Even so, for most of Romney's career, he could afford to be fastidious in the extreme about his quarries, far more so than a government leader or traditional corporate executive of similar rank. He could choose one specimen at a time, dissect it, mount it on a slide and spend days at a time without looking up from the microscope. Rarely do political leaders have that kind of time.

"What I enjoyed most about Bain & Co., the consulting firm, was the analytical process of solving tough problems," Romney told Businessweek recently. "And I love the thinking and the analyzing as much as anything." Later, at Bain Capital, his approach was "similarly analytical, to decide which business ideas really had economic merit and which did not."

A MAN AND HIS ETHICS

Economic merit did not always settle the question.
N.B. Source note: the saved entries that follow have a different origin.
Organism: Homo sapiens
Source: Harmonizome dataset NIBR DRUG-seq U2OS MoA Box Gene Expression Profiles
Set type: drug perturbation
Association: gene-drug perturbation associations by differential expression of gene following drug perturbation
Measurement: gene expression by RNA-seq

Increased expression (11):
- PPDPF (pancreatic progenitor cell differentiation and proliferation factor)
- RHOG (ras homolog family member G)
- TRIM56 (tripartite motif containing 56)
- PFN1 (profilin 1)
- CDC20 (cell division cycle 20)
- SDC4 (syndecan 4)
- KIF22 (kinesin family member 22)
- MAPK12 (mitogen-activated protein kinase 12)
- LGALS1 (galectin 1)
- UBC (ubiquitin C)
- CLPP (caseinolytic mitochondrial matrix peptidase proteolytic subunit)

Decreased expression (20):
MED8, TACR1, RPS12, DELE1, RPS17, SAC3D1, ABCD3, PHF20, SDF4, GTF2A2, CPSF7, TMPRSS4, ZNF703, SLPI, TMSB10, TMPO, UHRF1, DDX46, YIPF4, ANKHD1-EIF4EBP3

Gene list: BE-36-FY37_0.01uM
Dose=0.01uM, N(6)-acetimidoyl-L-lysine, Inducible Nitric Oxide Synthase (NOS-2) Inhibitors targeting NOS2 (Novartis, 2733506)
Link: https://pubchem.ncbi.nlm.nih.gov/compound/2733506
Organism: Mus musculus
Source: LncRNA2Target, expression changes after lncRNA knockdown or overexpression

Genes that go up (49):
Api5, Rtl8c, Adamts9, Zp1, Fgf11, Mark4, Mslnl, Brf1, Jph2, Cd59b, Vcam1, Gm17529, Irf7, Rdh5, Klhl11, Clec2l, Gm6744, Dmrt3, Mfap4, Sp8, Serpina3g, Tmem269, Apob, Nrxn1, Lrrc51,
Lsp1, Zfp36l2, Foxb1, Iho1, Ebag9, A230059G12Rik, Fbln7, Ocstamp, Ugt8a, Nfxl1, Lmcd1, Slc26a7, St6galnac6, Il15ra, Adamts12, Qrich2, Tex35, Cnnm2, Col19a1, Hyal3, Evc, Ggt5, Nrarp, 4930590J08Rik

Genes that go down (18):
Atp5po, Atp6v0d1, Bag4, Cldn9, Coq6, Dgkh, Gadd45a, Gpatch8, Map3k11, Mov10, Plscr1, Rad51ap1, Rplp2, Rrp9, Slc25a51, Smurf1, Tex2, Wee1

Experiment: linc1313 experiment 67
# HAPLN1

Organism: Homo sapiens
Source: Harmonizome dataset LINCS L1000 CMAP CRISPR Knockout Consensus Signatures
Set type: gene perturbation
Association: gene-gene associations by differential expression of gene A following perturbation of gene B
Measurement: gene expression by L1000 assay

hyaluronan and proteoglycan link protein 1.  (NCBI Entrez Gene Database, 1404)

Increased expression (250):
AGR2, LTF, COG7, RAD23B, GRIA2, TGM2, PTN, XIC, COL4A5, CHI3L2, COPS7A, NELL2, MMP7, TNC, STXBP2, ENC1, PRF1, S100A8, MYO5C, SERPINA1, DES, PDE8B, DIO2, TMOD1, HS2ST1,
MNDA, NR2F1, IKBKE, LEF1, SLC5A6, FABP7, TGFBI, PLSCR3, PLCB1, GDE1, CNN1, MSMB, S100A9, R3HDM2, WFDC2, ALDH3A1, SUB1, IL2RB, SLC1A3, TNFAIP2, CD74, CSTA, PTCH1, SYNGR3, KCNMB1,
CX3CR1, ID4, GCLC, CSRP3, PRMT1, NPTXR, MYBPC1, LGR5, CHST2, SEPTIN9, GJA1, LHFPL2, S100A2, SPEN, RFC5, DRC9, SERINC5, RXYLT1, MRTFB, SLC2A3, ENO2, NKX3-1, PAGE4, EFNB3, CITED1,
TESC, KCNN4, KRT7, DNASE2, MKNK1, SMC1A, SLC22A4, CYP24A1, GZMA, SINHCAF, TACSTD2, GALNT7, BCL6, MUC5B, CDC42EP4, MPPED2, KANK2, ACTG2, QPCT, TLR4, LRP4, LYZ, FGR, KIF20A, MLPH,
HEY1, SRC, FKBP10, MUC16, BMP4, SPRR3, GZMK, SIAH2, COMT, ALDH1A2, XPO7, CENPE, TCIM, ACTC1, GABBR1, SOX9, SLC7A5, KLK6, CDC42, NUSAP1, BCLAF1, SMC2, CNTNAP2, USP7, SPTSSA,
WSB2, CST3, PGC, GZMB, KYNU, SYT1, TPM4, PLPP2, DNAJC7, GPATCH8, PTPRE, WNT5A, TM9SF3, TRIB2, ITGAL, TCN1, GSPT1, SLC4A1, TMEM158, HP, CDH3, SELENOT, FASN, FCN1, IL2RG,
ALOX5, TRIM16, VLDLR, CLCN3, SEMA4C, TEX10, LYN, TSPAN31, ITGB7, RRM2, KLK2, OS9, CHRM3, PSME3, ANOS1, SORBS2, ATP2B4, PIGB, ALG6, R3HDM1, CYP1A1, TBC1D9B, PGGHG, CHST1, FGF13,
ZNF266, DUSP2, PLPP3, KIF5B, MPZL2, CLASRP, UQCRC2, CDC50A, CLDN1, CLEC5A, KANK1, CYP1B1, PSME4, GFAP, MLF2, PLK1, GZMH, SRPRA, GNLY, NPAS3, CSGALNACT1, GPC4, COPZ1, CD320, SLC7A11,
KLK3, LMOD1, STRAP, ADCY2, FCGR3B, CHI3L1, ACACA, KCND3, SCD5, PSCA, AQP5, HIRA, GPRC5A, UBE3C, MMP9, NPAS2, COL9A3, APOC1, BCAT1, CCNA1, CPD, FAIM2, HMBS, NFIC, PIN1,
PAN2, CS, TXNDC9, SLC2A1, PTPN11, ANKRD10, PLBD1, PPP1CC, CTSW, FOXF1, SLC6A6, MARS1, DYNC1I1, MTA1, ABCC10, ARHGAP26, ELP1, DVL3, PLEKHJ1, FCER1G, E2F2, MYDGF, NDRG3, ATP9B, AMPH

Decreased expression (250):
LSM5 IFIT1 CXCL14 IFI6 F2RL1 PCK1 ARHGAP29 HERPUD1 GSTM3 H1-2 EIF1AY ADIRF ASS1 FABP1 IFI44L MX1 LGALS4 IFI27 AOC1 ALDOB THBS2 CLEC3B CXCL12 ISG15 ADD3
IFIT3 ANPEP PBLD VNN1 GNG11 RSAD2 MT1E SLC3A1 MFAP5 H2BC5 TSPAN4 NT5E ACKR3 GNAI1 IFI44 IRF7 PLAAT3 CES1 TIMP3 TIMM22 COBLL1 MT1X AREG DDX3Y PITX3
PDCD4 HSPA2 SLC26A3 COMP CDC20 IGF2BP3 PLIN2 FST MT1G RPS4Y1 CRYAB CLIC5 BEX4 IFITM1 MT1H ARMCX1 DEFB1 TXLNA ADGRG6 MGLL RIGI AGTR1 MT1HL1 CCL20 DKK1
ALDH8A1 CCNA2 GPX3 FSTL1 CRABP1 PROM1 MT1F FTH1 CRP TTC39A TMEM176B MAB21L1 DDAH1 COL4A3 SOWAHC CLTB HERC5 ADH1B IFIH1 KDM5D GRK5 AOX1 JCHAIN HOXC10 ZNF165
TMEM140 USP9Y HERC6 CA12 WSB1 ABCA8 PAPSS2 ADH1C PDE1A HOXC6 KRT19 SP110 RPS27L SRPX CYFIP2 HSPA1A DDX60 MARCKS TXNIP GPNMB H2AC6 ABCB1 BICC1 PTGER4 SGCE
IFIT5 ASPN RRAGD ANXA4 PTGIS PPP1R14B G0S2 DNAJB9 LAMB1 SDC4 THBS1 BAMBI IGFBP6 ICAM2 TOB1 IFIT2 ZBED2 ZNF281 EIF5A CDA GREM1 IVNS1ABP AXL FXYD2 SPINK1
FEZ1 PRSS3 FIS1 OLFM4 CLC ZG16 VCAM1 XAF1 TRMT112 KLF6 NPTX2 DCN SELENOW BHMT2 SST C14orf132 LY6E PLA1A FNBP1L UGT2A3 ARMCX2 AKR1B1 UGT2B17 PTHLH FABP4
PLAAT4 CAVIN3 SQSTM1 DEGS1 SP100 ECHDC3 CTBP2 CXCL11 HSD11B2 EFNA1 FBLN2 COLEC11 CREB1 CDH1 ATP5F1E H2BC9 HTATIP2 RECK NGRN THY1 SLC75A1 SI TFPI OAS1 PAH
SDC1 WDR45 L1CAM CXCL10 MEP1A CNIH4 NNMT HSD17B2 NVL ZBTB18 SEMA6A OPTN PPP1R16B GPX7 SERPINE2 ITGBL1 SGK1 IFITM2 GAS6 SNAI2 DUSP11 PLK2 MET PCOLCE CCN5
MGST3 TAX1BP3 GCG GNAS RCAN2 CCDC198 KLF4 EPB41L4B UXT SPINK4 SERPING1 GAMT BMP2 MX2 H2BC12 KRT20 DPP4 DAB2 TAC1 MN1 CAMK2N1 PHGDH MUC2 DIO1 DNASE1L3

Link: https://ncbi.nlm.nih.gov/gene/1404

Romney had ethical boundaries that have not been described before in news reports. Some of the unwritten rules fit awkwardly today with the interests of his contributors and target voters. "Mitt was pretty adamant about not making investments in tobacco, firearms," says longtime partner Marc Wolpow.

Several times in the 1990s, distress sales brought leading U.S. gunmakers to market with attractive financial terms. Colt's Manufacturing Co. had been badly damaged by a four-year strike, forcing the state of Connecticut to help stave off bankruptcy in 1990. Two years later, the weaponsmaker went belly up anyway. Rival purchase deals were made and broken until 1994, when new owners arrived. Remington, meanwhile, went on the block in 1993 and again in 1998.